After Hypes continued to insist she did not start the fire,
the interrogation ended and she left to bury her children.
More than a year later, she was indicted after the
prosecution hired John DeHaan, a private fire investigator
from California, to re-analyze the fire.
In an interview with the Tribune, DeHaan said, "I came
along and I said spalling doesn't have anything to do with
it. The original investigation was pretty dreadful, and
there were very few things I could salvage from that
investigation."
DeHaan examined grand jury testimony of witnesses who had
been in the house before the fire and described the
household furnishings. He also examined the testimony of
witnesses who saw the fire after it was discovered. DeHaan
concluded there were separately ignited blazes in a
first-floor bedroom and the kitchen.
His report, based in part on calculations of the amount of
heat that would be generated by the furniture, said that
because the fire moved quickly—consistent with the use of
an accelerant, though none was found—and because he could
find no accidental cause, the fire must have been arson.
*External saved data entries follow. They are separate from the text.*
# (Gal)2 (GalNAc)1 (Neu5Gc)1
KEGG glycan G07043

[Properties]
* Mass: 852.8
* Composition: (Gal)2 (GalNAc)1 (Neu5Gc)1

[Cross-references]
* CCSD
* GlyTouCan: G04082SK
* JCGGDB: JCGG-STR012904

As part of his report, DeHaan submitted his findings to
David Icove, a fire expert at the University of Tennessee,
who conducted a computer modeling and said he agreed with
DeHaan's conclusion that the fire was started in two
separate places—an indication the blaze was deliberately
set.
Earlier this year, defense lawyers J. Michael Small and
James Doyle requested the indictment be dismissed, alleging
that prosecutors violated grand jury secrecy by providing
its testimony to DeHaan.
After Judge Donald Johnson granted the motion, Hypes'
lawyers asked that she be released from jail while the
ruling was appealed. They also called three fire experts to
testify about the prosecution's arson evidence.
The first witness, George Barnes, a retired agent from the
federal Bureau of Alcohol, Tobacco, Firearms and
Explosives, said he initially declined to work for Hypes
because he had never before testified for a defendant in a
criminal case.
But after examining the evidence, he changed his mind. "I
took this case because the methodology and conclusions were
outrageous," he testified. "There was very little if any
adherence to the scientific method, and conclusions were
based on wives' tales that had long since been proven to be
incorrect. And based on the reports, I saw absolutely no
indication of an incendiary fire."
Carpenter also was called as a defense witness and severely
criticized Icove's computer modeling, noting that the
computer program showed temperatures in a hallway where
there was no fire to be higher than in rooms where there
were flames.
He said Icove's "report is wrong. His modeling is wrong.
And any conclusion based on it is wrong."
The defense also summoned John Lentini, a fire investigator
who reviewed the Willingham case for The Innocence Project
as well. "I was just shocked that this far down the road,
where we have done so much work to try and dispel the
mythology, that I was looking at a case based on spalling,"
Lentini testified, calling the examination of the Hypes
fire "a case that has been botched worse than any fire
investigation I've ever seen."
Lentini said the damage to the kitchen, the living room and
a downstairs bedroom were the result of a fire phenomenon
known as "flashover," where large areas suddenly explode in
flames due to a build-up of gases. Once flashover occurred
and Hypes' house was razed, he added, there was no way to
determine if the fire was started in more than one place.
"What we've got is John DeHaan…trying to get to an arson
determination without any evidence," Lentini testified.
On June 27, after hearing the testimony, the judge ordered
Hypes released on bond. "The court finds that proof is not
evident that arson even exists," Johnson ruled.
Thomas Walsh, the Rapides Parish prosecutor handling the
case, appealed, but last month, the Louisiana appellate
court upheld the indictment's dismissal.
Walsh said that should further appeals fail, the case would
be "returned to our jurisdiction, and we would be able to
go back to the grand jury to resubmit it."